Since Government Code section 7262, permitting award of moving expenses, prior to July 1, 1972, was limited to counties of the first class (Los Angeles County), defendants have no standing to claim such an award in the first place, and of course no governmental entity has exercised a discretion to make them such allowances. We are persuaded that the legislative classification was valid. (Board of Education v. Watson (1966) 63 Cal.2d 829, 831, 833 [48 Cal.Rptr. 481, 409 P.2d 481].)

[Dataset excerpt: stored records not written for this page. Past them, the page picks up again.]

ENSG00000213539, MEIOSIN, SLC41A3, IRGQ, AC136424.2, ENSG00000248350, KCNA7, TUBAL3, REG3A, AJ239322.2, PDZD9, ENSG00000267292, SMAD3, PHC2, PLA2G7, PRKRA, LOC105374655, LINC02078, ENSG00000267744, PENK-AS1, AL390718.1, OPN3, HNRNPCP6, AC100871.2, RP2,
PSMA3, DLG1, ENSG00000266604, MT-TI, ENSG00000280135, RDH14, CT66, STX1A, ENSG00000214380, KPNA3, RNU6-606P, RPL23AP21, RNU6-1216P, ESAM-AS1, AC009464.1, ENSG00000279187, RPL21P7, POPDC1-AS1, MTCO3P12, LOC124906343, ERCC4, TUBB8B, LOC101927825, ENSG00000257539, MICU2,
ATP5F1D, ENSG00000223725, DNAJC25-GNG10, GNAI3, FGF5, ABCA10, ENSG00000231566, ACSF2, FAM133FP, AC040174.2, IL1R1, IRF1, ENSG00000219095, RN7SL815P, AC063926.1, PDZD8, RPS4XP18, LOC101929566, ENSG00000212541, ENSG00000213430, MDFI, KCND3-IT1, ENSG00000231978, STAT1, AC011815.1,
RNU4ATAC5P, ENSG00000269026, ENSG00000213355, AC002558.3, BMPR2, PIPOX, PCDHGA8, ENSG00000253929, ENSG00000234811, ENSG00000267014, ENSG00000280132, OR8D1, CCDC140, GTF2IP4, DNAJC7, ZNF749, ENSG00000234689, MTX1, ELN-AS1, HSPB3, LHFPL5, TAGLN2P2, LOC100422013, ENSG00000248993, ENSG00000215349,
LRRC4B, GCNA, FRG1FP, GNPNAT1, ZNF253, ENSG00000252352, AC011468.1, ENSG00000259356, TCF24, AC109454.2, ENSG00000232606, SNORD53B, AC063976.1, SCARNA21, RBM39, ATE1, DCAF6, MTND4P14, HSFY1P1, CADM1, UTS2B, ENSG00000276494, FAF1, RPS4XP13, LOC105375753,
ZNF232, TRAPPC14, REG4, COLEC11, ENSG00000226989, ENSG00000235371, ENSG00000219682, AC009118.2, ENSG00000274114, ENSG00000228956, LOC646665, ENSG00000280399, AC112491.1, RNU6-1243P, PLOD1, IFTAP, LINC03125, AC011899.3, AC005355.1, AC090922.1, ENSG00000233995, RNA5SP298, AL139240.1, ENSG00000255292, AL049747.1,
BCAR1, ENSG00000279205, AC000041.2, AC087045.2, RNU1-88P, MUC19, GDE1, PYCR3, C2CD3, WNK1, ENSG00000219487, ENSG00000253695, ENSG00000230043, FRMD7, IDNK, AHSG, LOC100133127, ATP5PDP3, FAM53B-AS1, NBPF12, SLC11A2, AL122008.1, ENSG00000257355, ENSG00000280893, NTAQ1,
FGD5P1, KCNC4-DT, AC011471.2, RN7SL660P, AL589765.5, ZNF280D, PPP4R2, ENSG00000262953, ENSG00000283393, DNAJC5G, RN7SKP49, AC110760.1, CDK11B, ENSG00000197214, AL353746.1, MIR4281, TAB2-AS1, ENSG00000271195, ACSS1, MIR449A, AGAP2-AS1, ENSG00000232834, AC016383.1, AC020980.1, ENSG00000236277,
ENSG00000264176, MACROH2A2, ARL6IP6, AC010401.2, ZDHHC20, AC091271.1, RNU6-739P, LINC00850, MRPL45, AL359881.3, ENSG00000231801, TMEM151A, RPL10AP6, MIR8055, RN7SL520P, AC109462.3, AC116036.2, ENSG00000215562, ENSG00000267990, PPP1R9A-AS1, LINC01721, LOC105374235, ENSG00000224463, FAM174B, TDRD7,
PLEKHH3, PTBP2, BRI3BP, GPD1, ENSG00000231764, GPR156, ENSG00000253665, DDX3Y, ENSG00000279091, PKIG, RPL21P43, DLEU2, COX7B2, LIPJ, BRAF, ENSG00000256969, CLPTM1L, AP000462.1, ENSG00000283515, RNU6-806P, ENSG00000267147, ENSG00000182000, ENSG00000229927, ENSG00000159712, ENSG00000267604,
TNKS2-DT, ADCK2, UGT2B15, SOCS2-AS1, CRYBB1, MAGEL2, ENSG00000248803, TAPBPL, BOLA3P4, H3-7, AL049833.2, SNX24, LINC03099, RAET1K, OPRD1, LOC105370455, LINC02018, LINC02844, TVP23CP1, AP001476.1, MIR4259, ENSG00000176654, RNU4-45P, RNU6-849P, SUCNR1,
ZNF395, CACUL1, RABEP1, DGKD, RNU6-1299P, ENSG00000233766, RNU6-79P, ENSG00000281769, ZNF853, ASB8, ENSG00000279690, AC125257.2, AL109811.4, SHARPIN, ENSG00000273179, KRTAP23-1, ZBTB7A, TBCK, CPSF7, RN7SL837P, LOC100420540, ENSG00000172971, ENSG00000214973, AC091962.1, CLOCK,
RBM26-AS1, INSR, ENSG00000226972, ENSG00000259416, ENSG00000280152, RN7SL357P, GTPBP6, MCM8-AS1, WDR90, ZNF587, MIR561, TRPV4, MIR376B, ENSG00000260735, AL121852.1, FAM120B, RPL13P5, KCNAB1, RBM28, ENSG00000156273, AC018861.2, TCERG1L, PYY2, AC104794.5, PRR29-AS1,
HMGB1P31, TRGV8, FAM81B, MTERF3, HTR7, FGF13-AS1, RPL9P28, ARID3B, ENSG00000278896, AC104036.1, FGGY, GIP, RNU6-182P, FARP2, ENSG00000279520, LINC00364, AP006623.1, SCHIP1, ENPEP, MMADHC, AP000915.2, AC008083.3, ENSG00000260764, ANAPC7, RNA5SP399,
NDUFA9, AC079174.1, PPP1R26P1, KLK9, COQ7-DT, SLC30A9, MKLN1-AS, MYG1, DEFA11P, AC090213.1, IPO9-AS1, ENSG00000279166, YBX1P4, COQ8A, ENSG00000223721, ENSG00000252410, MAGI2, TRIM67, ENSG00000255641, AC115618.2, AL160286.3, TTYH3, RPL21P90, CCDC60, ENSG00000280116,
BRDT, MIR7977, RTL10, ENSG00000279160, AC034234.1, RNU6-842P, ENSG00000261559, ANKIB1, AL844908.2, LOC124900450, PHF7, MTCO1P17, ENSG00000226668, ENSG00000271664, SAYSD1, ENSG00000264443, EHD1, DPEP1, MIR4690, ENSG00000253266, SPACA1, HAUS8, FAM25A, VPS13B, PARVB,
SLC49A3, ADSS1, GPR27, AC023389.1, C12orf76, RPL26P13, RPL7L1P8, ENSG00000275550, MLC1, RNU6-664P, ENSG00000223688, S1PR3, RPL21P35, DIS3L2, CDC42BPA, ENSG00000258544, DLC1, SNHG26, MIR365BHG, AC097065.2, AC087362.1, AL583722.4, SMTNL1, ENSG00000228704, ENSG00000264801,
LOC100419679, MOB3A, ENSG00000279986, PRRT2, ALG5, ENSG00000234521, ENSG00000268061, MT-ATP8, PEX7, ENSG00000216307, ENSG00000204253, AC010551.3, CACFD1, ENSG00000213667, ENSG00000232756, ZNHIT1, ENSG00000223799, MYBPH, STPG3-AS1, ARMC8, ENSG00000227248, KLF18, ENSG00000234008, DSTNP2, MORF4L1,
RN7SL842P, AC112242.1, LINC03048, RPL6P5, PISD, LINC00658, STPG3, GCG, ELL3, SFXN4P1, DDX54, AC114877.1, CABYR, SPTB, ELMO1-AS1, AC007014.1, STX2, OR2U1P, AC006058.1, PCDHGC3, TLK1, MALT1, ENSG00000257657, AL365205.4, ISYNA1,
ENSG00000215515, GMPSP1, SLC25A39P2, EFR3A, FXYD6, NDUFA2, MUC12-AS1, TDRD5, TSLIG2, SETX, MIR146B, PPP6R1, AC063923.2, RECK, ENSG00000215800, PPIAP27, AL390778.2, AC020611.2, ENSG00000232015, RNA5S9, SIGLEC6, AC005381.1, ENSG00000145075, IGHV1-69D, HORMAD2,
ENSG00000253338, ENSG00000251666, ENSG00000228327, LINC01625, LOC107986178, TEX22, PPM1K-DT, AL359232.1, MTSS1, ENSG00000255051, SRGAP3-AS3, HLA-DPB1, RNU6-315P, RNU6-684P, LOC124900887, ENSG00000266907, SLC1A3, PRSS3, ENSG00000243802, CYP1A1, ENSG00000250914, MTNAP1P1, TIGD3, RNU2-15P, TLR8,
GAA, RNU6-562P, LINC00305, TMEM41B, ENSG00000271100, SRGAP3-AS4, ZNF430, NCAPG, PPL, AC073655.1, AL391069.3, HYCC1, MID2, LOC105375050, INTS12, ENSG00000258650, RNF216P1, AC010983.1, RNU6-646P, RNU6-1163P, RNA5SP395, TMEM183A, MIR1279, ST3GAL1, AADAC,
CPLANE1, VN1R110P, ZNF641, HSD17B7, PIGH, HSPD1P5, IHO1, ANKRD2, TNFRSF10C, PLIN3, ADCY4, PGM5P2, MIR7106, LINC00898, KCNH7-AS1, AC024475.1, CDK4, ENSG00000279708, EPHA6, ENSG00000262481, AC018926.3, RPS17P6, ENSG00000260537, ENSG00000236615, ENSG00000224063,
RPS2P37, LINC00886, AC012368.1, AC130710.1, AC005899.3, ENSG00000240579, FAM240C, ENSG00000255370, CNTNAP5-DT, ENSG00000225155, ENSG00000256206, C12orf75-AS1, FANCE, CSMD3, LINC01381, AL359636.2, AC018685.1, ZNF219, RNU7-194P, RNU4-44P, ENSG00000254957, PRPF18, ZNF599, ENSG00000279919, ENSG00000261761,
AC016229.2, AC124283.3, NHLH2, RFT1, SLC35D3, EID1, AC004160.2, MIR3125, ENSG00000279500, RPL18AP6, FCER1G, INHA, PNPLA4, C1orf50, ENSG00000224764, TVP23CP3, ENSG00000223836, ENSG00000279180, ADAMTS16, AC010425.1, MIR211, AL138963.1, ENSG00000256171, APOBEC3G, CCDC93,
SOSTDC1, NDUFAF8, ENSG00000229399, GMEB1, RNU6-547P, ENSG00000232202, ENSG00000201423, SNAPC2, AC024267.6, ENSG00000256835, ENSG00000263017, EDEM1, WDFY3, ENSG00000246203, DDAH2, hsa-mir-423, LINC01450, ENSG00000244513, ENSG00000228953, AC013652.2, ENSG00000220913, CORO1C, VPS37B, LINC01736, SLAIN2,
RN7SKP57, RN7SL334P, CNP, NACAD, MTND4LP26, RNASEH1P2, AC096559.1, MRFAP1L1, AC139149.1, RPL27P9, PTP4A1P3, RNU6-657P, AC079610.2, ENSG00000249249, RN7SL496P, DMPK, AL049796.1, MIR4434, AL355310.1, ERVW-1, SALL4P1, ENSG00000254120, ENSG00000281655, PPP2R2C, ARHGEF7,
MIR5695, HIPK2, RFESD, ENSG00000273257, ENSG00000231160, SLC37A4, ZSWIM5P1, ZNF200, MIR4450, MORC3, ENSG00000235010, AC011352.3, WDR86, RN7SL677P, EPHB2, KLHL14, LOC100130602, MIR520G, AC078909.2, ENSG00000279059, RNY3P12, ENSG00000276428, NXPE3, LCEP1, ENSG00000273796,
TXNDC9, SFXN1, MIR1224, ENSG00000257433, LINC01600, AC009088.1, DNAJC27-AS1, ENSG00000236858, AL590438.1, AC093752.2, FMN2P1, PITX1, RGL2, LINC01495, AC124798.1, DMBX1, PTPRM, ENSG00000228274, HSPA2-AS1, AC007996.1, ENSG00000270788, TCEAL9, ZBTB11, DHH, ZKSCAN7,
ENSG00000235064, TBX22, LOC100128770, RN7SL26P, AL133342.1, ENSG00000213558, KRT6B, SCNN1D, PLPPR3, ZDHHC18, AL049874.3, ENSG00000224637, L29074.1, ENSG00000253865, GPNMB, AC011978.2, RPL35AP3, FBXL6, PCNAP4, LEPROTL1, TOMM6P1, USP7, AC090971.5, ENSG00000262560, LINC01907,
KIAA2012-AS1, LOC107986337, TMEM242, FST, CALN1, ENSG00000178654, AL031670.1, SSX7, AC244502.3, LOC124900296, PIK3R6, ESYT3, DNAJB13, TMEM121B, SUSD5, TTC23-AS1, P3H3, ZNF90, MIR6780A, AF129075.2, HMGN5, ENSG00000230310, PIGR, CALM2, MYO6,
LINC02526, CD70, ATP6V1FP1, RPS27A, LINC02882, AL049836.1, AP003392.4, CHRNB4, WASF1, FOXN4, LINC02321, SPG21, ENSG00000270605, ENSG00000279450, SLC10A1, SPN, AC074032.1, ASNS, LINC01492, ZNF280C, ENSG00000237828, AC015909.4, AC126755.3, CAV2, AKR1B10,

It is a matter of common knowledge, and hence of judicial notice, that highway construction (such as the Hollywood Freeway), and redevelopment (such as that on Bunker Hill, Los Angeles) resulted in the displacement of thousands of persons from dwellings and business establishments, both tenants and landowners. Eminent domain awards, depleted by costs of moving and relocation, were insufficient to supply those displaced with equivalents of the properties from which they had been displaced. Often, this was entirely unavailable. A natural disaster, perhaps, could not have created more personal havoc. Construed together, the provisions of Government Code sections 7260 through 7264 obviously are concerned with this “disaster relief” rather than eminent domain, for section 7272.5 is clear that no new elements of damage in eminent domain are created thereby.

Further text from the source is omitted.